┌─ INPUT FOR THIS TASK

Pathway: ubiquinone biosynthesis
Organism: Saccharomyces cerevisiae (strain YJM789) (Baker's yeast)

Class: Cofactor biosynthesis

Member: Ubiquinone biosynthesis protein COQ4, mitochondrial, gene COQ4, UniProt A6ZYG1, EC 4.1.1.130
  4-hydroxy-3-methoxy-5-(all-trans-hexaprenyl)benzoate + H(+) = 2-methoxy-6-(all-trans-hexaprenyl)phenol + CO2 [RHEA:44768]
  Cofactors: Zn(2+)
  Location: Mitochondrion inner membrane; Peripheral membrane protein; Matrix side
  Function: Lyase that catalyzes the C1-decarboxylation of 4-hydroxy-3-methoxy-5-(all-trans-hexaprenyl)benzoic acid into 2-methoxy-6-(all-trans-hexaprenyl)phenol during ubiquinone biosynthesis.
  Evidence for the pathway: by sequence model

└─

**WHAT NEEDS TO BE DONE:**
Which lines of the listing contain the string "methoxy"? Copy each of them.

**TASK OUTPUT:**
  4-hydroxy-3-methoxy-5-(all-trans-hexaprenyl)benzoate + H(+) = 2-methoxy-6-(all-trans-hexaprenyl)phenol + CO2 [RHEA:44768]
  Function: Lyase that catalyzes the C1-decarboxylation of 4-hydroxy-3-methoxy-5-(all-trans-hexaprenyl)benzoic acid into 2-methoxy-6-(all-trans-hexaprenyl)phenol during ubiquinone biosynthesis.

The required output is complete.